Asia and Baby Joe are separating. What they had together, formed in the firecracker adrenalin of excitement and danger, can't handle the normality, and they're drifting apart, both sad but both knowing the score. Monsoon Parker is on the bones of his arse as usual, and Crispin is living the life of a caged parrot with all his feathers falling out.
When Monsoon scores a gig as a celebrity lookalike golf caddie, not realizing that he's being set up, and Asia goes back to Louisiana to celebrate her mother's birthday, with Crispin on the team, things start to get lively.
Enter a frustrated fading beauty who writes purple prose spy novels while moonlighting as a jewel thief who calls herself the Caramel Cougar, a hideous psychopathic Cossack gangster with a corkscrew dick, a spotty snotty off the clock IQ cyber nerd who thinks he's smarter than everyone else, a mythical thirteen inch Faberge diamond dildo called the Fab 13, a revolutionary toy called the R3 that will transform the entertainment industry, at least until it kills everyone who uses it because it's radioactive, and a pallid sicko ghoul looking vodun priest who wants revenge against Baby Joe for locking him into a suntan bed.
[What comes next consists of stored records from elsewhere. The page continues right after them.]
ROS Detoxification
- 2 H2O2 ⇌ O2 + 2 H2O in the generic compartment 1. mnxr96455 (EC 1.11.1.21, 1.11.1.6, 1.14.18.1), encoded by kat;Mbar_A0814.

Nucleotides
- diphosphate + H(+) + dTMP ⇌ dTTP + H2O in the generic compartment 1. mnxr97809 (EC 3.6.1.-, 3.6.1.19, 3.6.1.23, 3.6.1.55, 3.6.1.8, 3.6.1.9), encoded by Mbar_A1652.
Menaquinone and Phylloquinone Biosynthesis in an organism or community that the file does not name
Subsystem of TBhypo3219Balanced (celawson87/reverseEcology), a genome-scale metabolic model of an organism or community that the file does not name. It holds 3 reactions and 2 genes.

- H+ + 2-Oxoglutarate + Isochorismate -> CO2 + 2-Succinyl-5-enolpyruvyl-6-hydroxy-3-cyclohexene-1-carboxylate in the cytoplasm. 2-succinyl-5-enolpyruvyl-6-hydroxy-3-cyclohexene-1-carboxylate (EC 2.2.1.9), encoded by kb|g.234901.CDS.1152.
- H+ + Succinylbenzoyl-CoA -> H2O + 1,4-Dihydroxy-2-naphthoyl-CoA in the cytoplasm. rxn05024 (EC 4.1.3.36), encoded by kb|g.234901.CDS.1149.
- Succinylbenzoyl-CoA -> CoA + 1-4-Dihydroxy-2-naphthoate in the cytoplasm. O-Succinylbenzoyl-CoA 1,4-dihydroxy-2-naphthoate-lyase (EC 4.1.3.36), encoded by kb|g.234901.CDS.1149.

Genes: kb|g.234901.CDS.1152, kb|g.234901.CDS.1149
1144. Chorismate pyruvate lyase amino accepting (C1R06_Kbase.sbml_R_rxn00727_c0)
   L Glutamine + Chorismate → H plus + Pyruvate + L Glutamate + Anthranilate  (cytosol_0)
   Note: PROTEIN_ASSOCIATION:(C1R06.fsa_assembly.RAST.CDS.1261 and C1R06.fsa_assembly.RAST.CDS.1275)

1145. L Alanine 2 oxoglutarate aminotransferase (C1R06_Kbase.sbml_R_rxn00191_c0)
   2 Oxoglutarate + L Alanine ⇌ Pyruvate + L Glutamate  (cytosol_0)
   Note: PROTEIN_ASSOCIATION:C1R06.fsa_assembly.RAST.CDS.2741

1146. UTP pyruvate 2 O phosphotransferase (C1R06_Kbase.sbml_R_rxn00460_c0)
   Pyruvate + UTP → H plus + UDP + Phosphoenolpyruvate  (cytosol_0)
   Note: PROTEIN_ASSOCIATION:C1R06.fsa_assembly.RAST.CDS.3489

1147. Phosphoenolpyruvate D erythrose 4 phosphate C 1 carboxyvinyltransferase phosphate hydrolysing 2 carboxy 2 oxoethyl forming (C1R06_Kbase.sbml_R_rxn01332_c0)
   H2O + Phosphoenolpyruvate + D Erythrose4 phosphate → Phosphate + DAHP  (cytosol_0)
   Note: PROTEIN_ASSOCIATION:(C1R06.fsa_assembly.RAST.CDS.685 and C1R06.fsa_assembly.RAST.CDS.3834)

1148. 2 Dehydro 3 deoxy D arabino heptonate 7 phosphate phosphate lyase cyclyzing (C1R06_Kbase.sbml_R_rxn02212_c0)
   DAHP → Phosphate + 5 Dehydroquinate  (cytosol_0)
   Note: PROTEIN_ASSOCIATION:C1R06.fsa_assembly.RAST.CDS.2006

1149. 3 Dehydroquinate hydro lyase (C1R06_Kbase.sbml_R_rxn02213_c0)
   5 Dehydroquinate → H2O + 3 Dehydroshikimate  (cytosol_0)
   Note: PROTEIN_ASSOCIATION:C1R06.fsa_assembly.RAST.CDS.3902

1150. Shikimate NADP plus 3 oxidoreductase (C1R06_Kbase.sbml_R_rxn01740_c0)
   NADP + Shikimate ⇌ H plus + NADPH + 3 Dehydroshikimate  (cytosol_0)
   Note: PROTEIN_ASSOCIATION:C1R06.fsa_assembly.RAST.CDS.2504

1151. S 3 Hydroxyhexadecanoyl CoA NAD plus oxidoreductase (C1R06_Kbase.sbml_R_rxn03239_c0)
   NAD + S 3 Hydroxyhexadecanoyl CoA ⇌ H plus + NADH + 3 Oxopalmitoyl CoA  (cytosol_0)
   Note: PROTEIN_ASSOCIATION:C1R06.fsa_assembly.RAST.CDS.337

1152. N Carbamoyl beta alanine amidohydrolase (C1R06_Kbase.sbml_R_rxn00654_c0)
   2 H plus + H2O + 3 Ureidopropanoate → CO2 + NH3 + beta Alanine  (cytosol_0)
   Note: PROTEIN_ASSOCIATION:(C1R06.fsa_assembly.RAST.CDS.1766 or C1R06.fsa_assembly.RAST.CDS.2910)

1153. L Alanine 3 oxopropanoate aminotransferase (C1R06_Kbase.sbml_R_rxn00656_c0)
   3 Oxopropanoate + L Alanine ⇌ Pyruvate + beta Alanine  (cytosol_0)
   Note: PROTEIN_ASSOCIATION:(C1R06.fsa_assembly.RAST.CDS.3147 or C1R06.fsa_assembly.RAST.CDS.1881 or C1R06.fsa_assembly.RAST.CDS.2225)

1154. L Alanine glyoxylate aminotransferase (C1R06_Kbase.sbml_R_rxn00272_c0)
   L Alanine + Glyoxalate ⇌ Glycine + Pyruvate  (cytosol_0)
   Note: PROTEIN_ASSOCIATION:C1R06.fsa_assembly.RAST.CDS.3015

1155. L Aspartate 4 semialdehyde hydro lyase adding pyruvate and cyclizing (C1R06_Kbase.sbml_R_rxn01644_c0)
   Pyruvate + L Aspartate4 semialdehyde → H plus + 2 H2O + Dihydrodipicolinate  (cytosol_0)
   Note: PROTEIN_ASSOCIATION:C1R06.fsa_assembly.RAST.CDS.2823

1156. L allo threonine dehydrogenase (C1R06_Kbase.sbml_R_rxn08172_c0)
   NADP + L Allothreonine ⇌ H plus + NADPH + L 2 Amino acetoacetate  (cytosol_0)
   Note: PROTEIN_ASSOCIATION:C1R06.fsa_assembly.RAST.CDS.443

1157. UDP glucose NAD plus 6 oxidoreductase (C1R06_Kbase.sbml_R_rxn00211_c0)
   H2O + 2 NAD + UDP glucose ⇌ 3 H plus + 2 NADH + UDPglucuronate  (cytosol_0)
   Note: PROTEIN_ASSOCIATION:(C1R06.fsa_assembly.RAST.CDS.558 or C1R06.fsa_assembly.RAST.CDS.1464)

1158. Lysophospholipase L1 2 acylglycerophosphoethanolamine n C16 1 periplasm (C1R06_Kbase.sbml_R_rxn08807_c0)
   H2O + 1 Acyl sn glycero 3 phosphoethanolamine hexadec 9 enoyl ⇌ H plus + Glycerophosphoethanolamine + hexadecenoate  (cytosol_0)
   Note: PROTEIN_ASSOCIATION:C1R06.fsa_assembly.RAST.CDS.1981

Just like I said. All moonlight and roses!
Shane Norwood
Shane Norwood currently resides in Tanger, Morocco. From his balcony, where he habitually celebrates the glorious North African sunset with the sacred pint of Dedalus to his lips, he can see, across the bay, the house where Paul Bowles once lived. Unfortunately, the sky is not as sheltering as it used to be, but it will have to do. Norwood is an unrepentant Norse Gael barbarian from beyond the pale, whose behavior is voluntarily, and occasionally reluctantly, moderated by his love for the three rambunctious rapscallion little savages who are his sons, and for his beautiful enlightened Argentine wife, without whom he would, in all probability, be well croaked by now. Deprived of his ability to comport himself as his wild blood dictates, Norwood channels his sentiments and his philosophy into his writing.Although trying to speak with his own voice, he joyfully attempts to pay homage to his last remaining heroes. These being Tom Waits, Cormac McCarthy, Herman Melville, Richard Pryor, George Carlin, Joseph Conrad, Jimi Hendrix, Charlie Parker, Keith Richards, James Joyce and Ernest Hemingway. He attempts to be, above all things, entertaining. He is not trying to save the world or change it. He describes his writing style as oblique and unexpected. Jazz with a drunken drummer. Or like fighting Sugar Ray. Bobbing and weaving and feinting. Waiting for the reader to drop their guard. And then bam! Right in the kisser! Norwood is also an accomplished public speaker, able to lecture on the island of Rapa Nui and its relevance to the modern world, and on team building by proving that there’s no such thing as a team. In order to validate his writing, Norwood is at pains to point out that he is a former deep sea fisherman, lifeguard and carpenter, who has lived and worked on five continents and oft times made his living with his hands, and when not engaged such in honest and honorable toil, has spent many years impersonating a casino manager and lying through his teeth while secretly pretending to be Sean Connery. His work is therefore the work of a man of not inconsiderable life experience. The settings for his novels are, by and large, accurately depicted, speech patterns are faithfully reproduced, characters are drawn from close observation of real people, and, with a little poetic license thrown in, some of the events described actually happened. And those that didn’t, should have.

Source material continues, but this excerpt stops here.